Покончив с едой, Левин позвонил кадровику на авторемонтный завод.
– Слушаю, - отозвался голос кадровика.
– Олег Степанович, извините, беспокою еще раз. Это Левин. Вы не смогли бы в той адресной книге, где вы нашли мне товарища Колядко, поискать еще такую фамилию: Марголина Рита или Маргарита... Нет, не Марговина, а Марголина... Да... На пенсию ушла в 1979 году... Хорошо, жду у телефона... Что? Записываю: Марголина Маргарита Семеновна, улица Бакинских комиссаров, восемнадцать, квартира пять, - повторил Левин.
– А телефон есть? Очень хорошо... Так. 74-12-52... Все. Огромное Вам спасибо!..

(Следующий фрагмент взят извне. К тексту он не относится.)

Organism: Danio rerio
Source: Alliance of Genome Resources disease annotations
Evidence codes: IEA electronic annotation

Associated genes (2):
- kita (KIT proto-oncogene, receptor tyrosine kinase a): marker via orthology, IEA based on KIT (Hsa)
- kitb (KIT proto-oncogene, receptor tyrosine kinase b): marker via orthology, IEA based on KIT (Hsa)

Further genes annotated to more specific terms (16):
- smarcb1a (SWI/SNF related BAF chromatin remodeling complex subunit B1a)
- coq6 (coenzyme Q6 monooxygenase)
- mxi1 (max interactor 1, dimerization protein)
- vegfab (vascular endothelial growth factor Ab)
- nf2b (NF2, moesin-ezrin-radixin like (MERLIN) tumor suppressor b)
- bglapl (bone gamma-carboxyglutamate (gla) protein, like)
- smarcb1b (SWI/SNF related BAF chromatin remodeling complex subunit B1b)
- nf2a (NF2, moesin-ezrin-radixin like (MERLIN) tumor suppressor a)
- nme2b.2 (NME/NM23 nucleoside diphosphate kinase 2b, tandem duplicate 2)
- bglap (bone gamma-carboxyglutamate protein)
- lztr1 (leucine zipper like post translational regulator 1)
- nf1b (neurofibromin 1b)
- nme2b.1 (NME/NM23 nucleoside diphosphate kinase 2b, tandem duplicate 1)
- nme2a (NME/NM23 nucleoside diphosphate kinase 2a)
- vegfaa (vascular endothelial growth factor Aa)
- nf1a (neurofibromin 1a)

Disease: neurofibroma
A moderately firm, benign, encapsulated tumor resulting from proliferation of SCHWANN CELLS and FIBROBLASTS that includes portions of nerve fibers. The tumors usually develop along peripheral or cranial nerves and are a central feature of NEUROFIBROMATOSIS 1, where they may occur intracranially or involve spinal roots. Pathologic features include fusiform enlargement of the involved nerve. Microscopic examination reveals a disorganized and loose cellular pattern with elongated nuclei intermixed with fibrous strands. (From Adams et al., Principles of Neurology, 6th ed, p1016)
Identifier: DOID:962
Synonyms: neurofibromas
Parent terms: is a peripheral nerve sheath neoplasm
Child terms with annotated genes: neurofibrosarcoma (3); plexiform neurofibroma (2); neurofibromatosis (15)
# Hypergranulosis

Organism: Homo sapiens
Source: DisGeNET, all sources
Class: Finding

Score 0.1 to 0.3 (16):
ALOX12B, DSG1, GJA1, GJB3, LORICRIN, ENPP1, SERPINB7, POGLUT1, ALOXE3, CARD14, AAGAB, WNT10A, SDR9C7, CERS3, PNPLA1, LIPN

UMLS: C3279547
CPEB1, RFX1, SEC14L3, SERPINA9, AK2, KDM5B, HSP90B1, LIMA1, SYNGR1, USP34, FANCD2, TRPV6, ZSCAN30, RC3H2, CENPT, CCDC110, ATG9A, CSNK1G2, FAM135B, HS6ST2, PCDHGA1, LYPLA2, BAZ1A, AIRE, P3H1,
SCUBE3, OR10AG1, HOXC10, CCDC122, UGT1A8, ZNF281, GGA1, SENP5, TDRD5, ALPK1, ZBTB4, SCO2, HECW2, GRIN1, KIF15, PSMC1, UNC80, RBM14, MICAL3, SLITRK4, CWC22, PARP14, ZBTB21, DNAAF1, TOMM40L,
ASXL1, FNDC1, NEFM, CDH24, VPS13D, FBXW5, CPS1, ESPL1, MRGPRX2, CDHR5, WNT3, MTF2, HLA-E, CHD4, MPP3, ARHGEF2, STAG3, FCHO1, TNFRSF10A, ADRB1, URB2, PFKFB2, NUCB2, EID3, RAD21,
STC1, NFATC2, ESRRA, MARF1, KCTD21, MZT2A, KAT8, CDKL1, BTK, MAP3K19, APC, CPSF6, GRIN3A, L3MBTL1, GPI, MX1, ABCF1, CPSF4, ZSWIM6, FIBP, SLC39A13, ABCG4, HBS1L, DDX19A, GPR85,
PKP2, WNK3, MUC5B, CPNE7, AGBL2, MAPK3, DDX17, WDR20, RPS3, PRIM1, RUNX2, FAM120A, EEF2, URM1, GPR179, JUND, TMEM60, PDLIM2, RANBP2, ELAPOR2, OSBPL6, VPS54, CILP, TRIM32, ADGRV1,
BROX, SSTR2, PPP3CA, TMED2, TEX15, KRTAP12-2, VSIG10L, MECP2, NLK, PKD1L3, ATRX, ZC3H13, MYO3B, DHRS7, BCLAF1, PIGZ, GATAD2B, KCNB2, CACNA1B, SERPINB6, NNAT, NUP210L, SMC6, GEN1, RASGRP2,
THADA, EEF1G, ZNF672, SLC22A5, GCKR, CTPS2, DNAH10, NMRAL1, TFAP2E, AKT3, HSPA4L, DLX6, ZBTB18, SCNN1B, OR10A4, PFKP, SGCG, ZNF516, RPGRIP1L, ASXL3, OGDH, TMCC2, SSTR1, TTLL9, LMBR1L,
CKAP2L, NPEPL1, PIM1, OAZ2, SEMA6C, ZNF608, ITSN1, EMD, TRIM2, ZNF205, CTRL, GCN1, FBXO38, GJA8, DLG3, SYNJ1, RHBDF2, ZZEF1, SLC30A6, LCT, SCAF8, BTAF1, IGHV1OR21-1, MLLT3, GHSR,
SPRY2, ESRP2, COG8, AGRN, NTN4, ACVR2B, KRTAP6-1, KCNC3, KLHL25, PCF11, NAP1L4, CAPN10, TRPM3, FAH, MARK1, FMOD, CHI3L2, POC5, COL1A1, ADAT1, PURA, SLITRK5, RAB5B, UFSP1, FLVCR2,
FEN1, DRC12, ZEB2, STOX2, PHF20L1, NR2F2, ALDH16A1, OTUD6B, TBC1D8, NAA16, RBM12, MYH13, PLA2G4F, ELANE, VCL, CUX2, POU4F1, ZNF443, CACNA2D3, PGM1, GP2, APBA2, GAS6, PPFIA3, ATXN2L,
HECTD1, CCR8, PCGF3, NOP56, GPX5, BICD1, RC3H1, MIER3, SLC44A1, WTIP, NFASC, TLN1, CHD8, ADNP, OR11H6, EPB41L3, SBNO2, MAN2B1, ALK, SCN5A, FSTL5, RELL2, GCNA, ZFYVE9, FAM177A1,
SCN2B, HS6ST1, HES1, PIKFYVE, ACTB, PADI4, SUPT6H, FKTN, CAD, RPRD2, SLC4A7, KMT2C, ALPK2, DMTF1, PHF8, TRHDE, TNFRSF19, MCCD1, HDAC1, CARD10, CNTNAP3, IFIH1, FILIP1, TMEM161A, ACTC1,
MTIF2, USP9Y, TBC1D8B, AMDHD1, COG4, FLG2, RET, ABHD4, P4HB, RXRB, SLC22A16, LIAS, LHX6, DHODH, SCN2A, TRIM28, GDPD4, LRRC31, PCDHB13, CDC42BPA, LTB4R2, RANBP6, STX5, TPSG1, CDH23,
ADCY9, SEC24B, ID2, IBA57, OR4E2, ERBIN, NELFE, ARMC6, TNFRSF12A, CLTCL1, TJP1, LRPAP1, SEMA3F, AIFM3, CD1B, BARHL1, HSPA4, SRGAP2, IFI27L1, ADGRB1, ZDHHC21, SVIP, KDM7A, ZBTB7A, LRP1B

"Ну, Маргарита Семеновна, окажитесь на высоте. Главное, чтоб вы были живы и проживали еще по этому адресу, - думал Левин.
– Я нашел вас в нашем городе через Германию. Вот такие бывают фокусы. Так что сговоритесь с судьбой и предстаньте во плоти".
Он сунул очки в истрепанный футляр, убрал со стола посуду и салфетку, похлопал по карману, проверяя на месте ли ключи
На почте, в сортировке почтальона, с их участка уже не было. Старшая сортировщица, сидевшая перед кипой журналов, видимо, расписывала их по участкам. Она неохотно пошла искать письмо. Наконец нашла.
Письмо было от майора Каназова из Энбекталды.
Вернувшись в бюро, Левин сел в кресло у окна, вскрыл письмо.
"Уважаемый товарищ Левин!
Пишет вам майор Каназов по вашим вопросам.
Установлено, что:
1. Как сообщили по почте, в Энбекталды из наших немцев никто корреспонденции из ФРГ не получает. Только одно письмо, заказное, было в январе. Получатель гражданин Тюнен Г.Ф.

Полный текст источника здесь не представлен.